Reality is a tiny thing

This weird thought I’ve just had in the bath, rather than on the toilet for a change, which in fact was quite frustrating because I had to wait to get out of the bath to get it out (the weird thought, that is).

Bear with me, I’ve been reading a lot of Deleuze lately and I’m now reading Waiting for Godot (in fact I was reading this in the bath just now so I think it is this text which informed today’s weird thought).

My current book

My current book

There are many, many (beyond counting) moments which make up ‘reality’. These moments, or pulses, are the things we ‘do’ or ‘experience’ in our conscious lives: getting out of bed; eating some toast; ice-skating in the sunshine; squeezing out a botty burp that is giving us stomach ache; eating a hot, ketchup covered wurst at the German market in Birmingham; watching EastEnders; reading in the bath; being amused or touched by a comment of a friend; washing a cup; feeding a cat; or being moved by an act of kindness from a stranger. These moments make up reality. The moments each last just a tiny fraction of time. There are millions of these fractions of reality in a lifetime.

So, are you still with me? We don’t remember all of these moments, but we remember a few of them. The ones we remember are those realities that give us a sensation. It doesn’t matter what this sensation is, what matters is the intensity. Some moments of reality don’t give us much of a sensation: making a cup of tea, talking on the phone to PlusNet, sitting on an Arriva Train Wales with a laptop or wrapping yet another Christmas present. However, a few moments do give us a powerful sensation. During a lifetime there are probably quite a lot of these powerful sensation-inducing moments: an unexpected kiss, a resonating comment, a moment of pure and painful laughter or a smile on a train. Those moments of sensation, from moments of reality, turn into memories.

Is sitting on one of these going to Welshpool memorable?

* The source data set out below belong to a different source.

A KEGG organism pathway
Organism: Falco cherrug (Saker falcon) (Eukaryotes > Animals > Birds > Falconiformes)

Interactions and regulation (reference wiring, genes placed by orthology):
- BMP2 group (BMP2, BMP4, BMP6, 102050671 [BMP2], 106631726 [BMP2]) activates BMPR1A/BMPR1B/ACVR1.
- BMPR1A/BMPR1B/ACVR1 activates SMAD1/SMAD5/SMAD9 by phosphorylation.
- BMPR1A/BMPR1B/ACVR1 binds BMPR2/ACVR2A and the complex of HJV + NEO1.
- INHBB activates BMPR1A/BMPR1B/ACVR1.
- The complex of Fe3+ + TF activates TFRC.
- Fe3+ binds TF.
- NEO1 binds HJV.
- RGMA/RGMB binds BMPR1A/BMPR1B/ACVR1.
- SMAD1/SMAD5/SMAD9 activates SMAD4/102048236 [SMAD4].
- GREM2/GREM1 inhibits BMP4 group (BMP2, BMP4, BMP5, BMP6, BMP7, GDF5, GDF6, GDF7, AMH, 102050671 [BMP2], 106631726 [BMP2], 102052578 [BMP8]).
- BMP4 group activates BMPR2.
- NBL1 inhibits BMP4 group.
- CHRD inhibits BMP4 group.
- 102050671 [BMP2] group (BMP2, BMP4, 102050671 [BMP2], 106631726 [BMP2]) activates BMPR1A/BMPR1B/ACVR1.
- NOG inhibits BMP4 group.
- BAMBI inhibits BMPR1A/BMPR1B/ACVR1.
- The complex of SMAD4/102048236 [SMAD4] + SMAD1/SMAD5/SMAD9 induces expression of ID2/ID3.
- MAPK1 inhibits SMAD1/SMAD5/SMAD9 and SMAD2/SMAD3.
- SMAD2/SMAD3 activates SMAD4/102048236 [SMAD4].
- TMEM53/114017027 [TMEM53] inhibits SMAD1/SMAD5/SMAD9.
- LEMD3 inhibits SMAD1/SMAD5/SMAD9 and SMAD2/SMAD3.
- THBS1 inhibits LTBP1.
- LTBP1 inhibits TGFB2/TGFB3.
- TGFB2/TGFB3 activates TGFBR2/102048632 [TGFBR2].
- TGFBR2/102048632 [TGFBR2] activates RHOA and PPP2R1A/PPP2CB/PPP2CA.
- PPP2R1A/PPP2CB/PPP2CA activates RPS6KB1 by dephosphorylation.
- RHOA activates ROCK1.
- DCN inhibits TGFB2/TGFB3.
- IFNG indirectly activates SMAD6/SMAD7/106630822 [SMAD6].
- SMAD6/SMAD7/106630822 [SMAD6] inhibits SMAD2/SMAD3 and SMAD1/SMAD5/SMAD9.
- SMAD6/SMAD7/106630822 [SMAD6] binds SMURF2/SMURF1.
- SMURF2/SMURF1 inhibits the complex of TGFBR2/102048632 [TGFBR2] + TGFBR1.
- BAMBI inhibits TGFBR1.
- TGFBR1 activates SMAD2/SMAD3 by phosphorylation.
- ZFYVE9/ZFYVE16 dissociates from SMAD2/SMAD3.
- The complex of SMAD4/102048236 [SMAD4] + SMAD2/SMAD3 activates the complex of TFDP1 + E2F4/E2F5 + RBL1.
- The complex of TFDP1 + E2F4/E2F5 + RBL1 represses expression of MYC.
- The complex of SKP1 + CUL1 + RBX1 inhibits SMAD2/SMAD3.
- SKI binds the complex of NCOR1 + SKIL + HDAC1/HDAC2 + SIN3A.
- The complex of SKI + NCOR1 + SKIL + HDAC1/HDAC2 + SIN3A inhibits SMAD4/102048236 [SMAD4].
- FMOD inhibits TGFB2/TGFB3.
- LRRC32/NRROS/102047640 [LRRC32] activates TGFB2/TGFB3 by binding.
- TGIF1/TGIF2 inhibits SMAD2/SMAD3.
- FST inhibits INHBA group (INHBA, INHBB, 102052757 [INHBC], 102052930 [INHBC]).
- INHBA group activates ACVR2A/ACVR2B.
- INHBA group inhibits TGFB2/TGFB3 and NODAL.
- NODAL activates ACVR2A/ACVR2B.
- LEFTY1 inhibits TGFB2/TGFB3 and NODAL.
- BAMBI inhibits ACVR1/ACVR1B.
- ACVR1/ACVR1B activates SMAD2/SMAD3 by phosphorylation.
- ACVR1B/ACVR1C activates SMAD2/SMAD3 by phosphorylation.
- The complex of SMAD4/102048236 [SMAD4] + SMAD2/SMAD3 induces expression of PITX2.

Genes:
- FMOD (102045725): fibromodulin [K08121]
- EP300 (102045802): histone acetyltransferase p300 isoform X2 [K04498; EC 2.3.1.48]
- BMPR1A (102045945): bone morphogenetic protein receptor type-1A [K04673; EC 2.7.11.30]
- BMP7 (102045996): bone morphogenetic protein 7 [K16621]
- ACVR1B (102046018): LOW QUALITY PROTEIN: activin receptor type-1B [K13567; EC 2.7.11.30]
- SKP1 (102046372): S-phase kinase-associated protein 1 [K03094]
- BMPR2 (102046415): bone morphogenetic protein receptor type-2 isoform X1 [K04671; EC 2.7.11.30]
- SP1 (102046473): transcription factor Sp1 isoform X3 [K04684]
- NRROS (102046476): transforming growth factor beta activator LRRC33 [K26317]
- BMP4 (102047171): bone morphogenetic protein 4 isoform X2 [K04662]
- NODAL (102047345): nodal homolog [K04666]
- TF (102047515): ovotransferrin [K14736]
- NCOR1 (102047526): nuclear receptor corepressor 1 isoform X1 [K04650]
- LEFTY1 (102047584): left-right determination factor 1 [K04668]
- SMAD9 (102047602): mothers against decapentaplegic homolog 9 isoform X1 [K16791]
- 102047640: transforming growth factor beta activator LRRC32-like [K26316]
- IFNG (102047662): interferon gamma [K04687]
- TGFB2 (102047778): transforming growth factor beta-2 proprotein [K13376]
- BMP5 (102047809): bone morphogenetic protein 5 isoform X1 [K04663]
- MAPK1 (102048221): LOW QUALITY PROTEIN: mitogen-activated protein kinase 1 [K04371; EC 2.7.11.24]
- 102048236: mothers against decapentaplegic homolog 4-like [K04501]
- GREM2 (102048415): gremlin-2 [K23318]
- ACVR2B (102048434): activin receptor type-2B [K13596; EC 2.7.11.30]
- TFDP1 (102048541): transcription factor Dp-1 isoform X2 [K04683]
- 102048632: TGF-beta receptor type-2-like [K04388; EC 2.7.11.30]
- BMP2 (102048793): bone morphogenetic protein 2 [K21283]
- PITX2 (102048917): pituitary homeobox 2 [K04686]
- TFRC (102049025): transferrin receptor protein 1 isoform X2 [K06503]
- GDF5 (102049106): growth/differentiation factor 5 [K04664]
- TMEM53 (102049116): transmembrane protein 53 [K28359]
- LTBP1 (102049121): latent-transforming growth factor beta-binding protein 1 isoform X1 [K19559]
- RBX1 (102049129): E3 ubiquitin-protein ligase RBX1 [K03868; EC 2.3.2.32]
- RHOA (102049160): transforming protein RhoA [K04513]
- RBL1 (102050265): retinoblastoma-like protein 1 isoform X1 [K04681]
- NBL1 (102050359): neuroblastoma suppressor of tumorigenicity 1 [K19558]
- SMURF2 (102050634): E3 ubiquitin-protein ligase SMURF2 isoform X1 [K04678; EC 2.3.2.26]
- 102050671: bone morphogenetic protein 2-like [K21283]
- CHRD (102050853): chordin [K04657]
- GDF7 (102050985): LOW QUALITY PROTEIN: growth/differentiation factor 7 [K20013]
- INHBB (102051174): LOW QUALITY PROTEIN: inhibin beta B chain [K22687]
- HJV (102051205): hemojuvelin [K23100]
- TGIF2 (102051298): homeobox protein TGIF2 [K19553]
- ID2 (102051402): DNA-binding protein inhibitor ID-2 [K17693]
- TGIF1 (102051422): homeobox protein TGIF1 isoform X1 [K19383]
- NEO1 (102052198): neogenin isoform X1 [K06766]
- ROCK1 (102052286): rho-associated protein kinase 1 [K04514; EC 2.7.11.39]
- ZFYVE9 (102052550): zinc finger FYVE domain-containing protein 9 [K04679]
- 102052578: bone morphogenetic protein 8A [K16622]
- LRRC32 (102052607): transforming growth factor beta activator LRRC32 isoform X2 [K26316]
- LEMD3 (102052673): inner nuclear membrane protein Man1 [K19410]
- ACVR1C (102052691): activin receptor type-1C isoform X1 [K13568; EC 2.7.11.30]
- 102052757: inhibin beta C chain-like [K22688]
- AMH (102052925): muellerian-inhibiting factor [K04665]
- 102052930: inhibin beta C chain-like [K22688]
- PPP2CB (102052989): serine/threonine-protein phosphatase 2A catalytic subunit beta isoform [K04382; EC 3.1.3.16]
- ACVR1 (102053092): activin receptor type-1 isoform X1 [K04675; EC 2.7.11.30]
- ACVR2A (102053325): activin receptor type-2A isoform X2 [K04670; EC 2.7.11.30]
- TGFBR2 (102053489): TGF-beta receptor type-2 [K04388; EC 2.7.11.30]
- SMAD3 (102053568): mothers against decapentaplegic homolog 3 isoform X1 [K23605]
- THSD4 (102053572): thrombospondin type-1 domain-containing protein 4 [K23377]
- SKIL (102053703): ski-like protein [K18499]
- GDF6 (102053724): growth/differentiation factor 6 [K20012]
- BMPR1B (102054291): bone morphogenetic protein receptor type-1B [K13578; EC 2.7.11.30]
- FST (102054641): follistatin isoform X1 [K04661]
- THBS1 (102054866): thrombospondin-1 [K16857]
- GREM1 (102054930): gremlin-1 [K23318]
- TGFBR1 (102055038): TGF-beta receptor type-1 [K04674; EC 2.7.11.30]
- SIN3A (102055307): paired amphipathic helix protein Sin3a [K11644]
- HDAC1 (102055405): histone deacetylase 1 [K06067; EC 3.5.1.98]
- TGFB3 (102055453): transforming growth factor beta-3 proprotein [K13377]
- BAMBI (102055666): BMP and activin membrane-bound inhibitor homolog [K10162]
- CUL1 (102056187): cullin-1 [K03347]
- PPP2R1A (102056197): serine/threonine-protein phosphatase 2A 65 kDa regulatory subunit A alpha isoform [K03456]
- CREBBP (102056653): LOW QUALITY PROTEIN: CREB-binding protein [K04498; EC 2.3.1.48]
- FBN1 (102056711): fibrillin-1 isoform X1 [K06825]
- BMP6 (102056819): bone morphogenetic protein 6 [K16620]
- MYC (102056832): myc proto-oncogene protein [K04377]
- E2F4 (102057067): LOW QUALITY PROTEIN: transcription factor E2F4 [K04682]
- HDAC2 (102057203): histone deacetylase 2 [K06067; EC 3.5.1.98]
- E2F5 (102057325): transcription factor E2F5 [K04682]
- NOG (102057525): noggin [K04658]
- SKI (102057732): ski oncogene [K26503]
- SMAD4 (102057734): mothers against decapentaplegic homolog 4 isoform X1 [K04501]
- SMURF1 (102057852): E3 ubiquitin-protein ligase SMURF1 [K04678; EC 2.3.2.26]
- SMAD6 (102057965): mothers against decapentaplegic homolog 6 [K04677]
- RPS6KB1 (102057985): ribosomal protein S6 kinase beta-1 [K04688; EC 2.7.11.1]
- RGMB (102058012): RGM domain family member B [K06847]
- INHBA (102058179): inhibin beta A chain [K04667]
- DCN (102058345): decorin [K04660]
- PPP2CA (102058381): serine/threonine-protein phosphatase 2A catalytic subunit alpha isoform [K04382; EC 3.1.3.16]
- ID3 (102058528): DNA-binding protein inhibitor ID-3 [K17694]
- SMAD7 (102058768): mothers against decapentaplegic homolog 7 isoform X2 [K19631]
- SMAD5 (102058899): mothers against decapentaplegic homolog 5 [K16790]
- RGMA (102059397): repulsive guidance molecule A [K23096]
- SMAD2 (102059402): mothers against decapentaplegic homolog 2 isoform X1 [K04500]
- SMAD1 (102059410): mothers against decapentaplegic homolog 1 [K04676]
- ZFYVE16 (102060271): zinc finger FYVE domain-containing protein 16 [K04679]
- 106630822: mothers against decapentaplegic homolog 6-like [K04677]
- 106631726: bone morphogenetic protein 2-like [K21283]
- 114017027: transmembrane protein 53 [K28359]

Compounds on the map:
Fe3+

The pathway described above: TGF-beta signaling pathway - Falco cherrug (Saker falcon)
KEGG pathway fch04350
Class: Environmental Information Processing > Signal transduction

The transforming growth factor-beta (TGF-beta) family members, which include TGF-betas, activins and bone morphogenetic proteins (BMPs), are structurally related secreted cytokines found in species ranging from worms and insects to mammals. A wide spectrum of cellular functions such as proliferation, apoptosis, differentiation and migration are regulated by TGF-beta family members. TGF-beta family member binds to the Type II receptor and recruits Type I, whereby Type II receptor phosphorylates and activates Type I. The Type I receptor, in turn, phosphorylates receptor-activated Smads ( R-Smads: Smad1, Smad2, Smad3, Smad5, and Smad8). Once phosphorylated, R-Smads associate with the co-mediator Smad, Smad4, and the heteromeric complex then translocates into the nucleus. In the nucleus, Smad complexes activate specific genes through cooperative interactions with other DNA-binding and coactivator (or co-repressor) proteins.

Related pathways:
- MAPK signaling pathway; Cell cycle; Ubiquitin mediated proteolysis; Apoptosis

Is sitting on one of these going to Welshpool memorable?

The memories of those sensations coming from points of reality can be incredibly strong. If I shut my eyes, and remember, really remember, I can feel those moments in my head, moments which may be from many years ago and which lasted only seconds. In my head I can make them last much longer and repeatedly. The feeling can be quite strong and intense. Yet, the reality of those moments was just a fraction of time when they actually happened. In my head, they have happened many times again.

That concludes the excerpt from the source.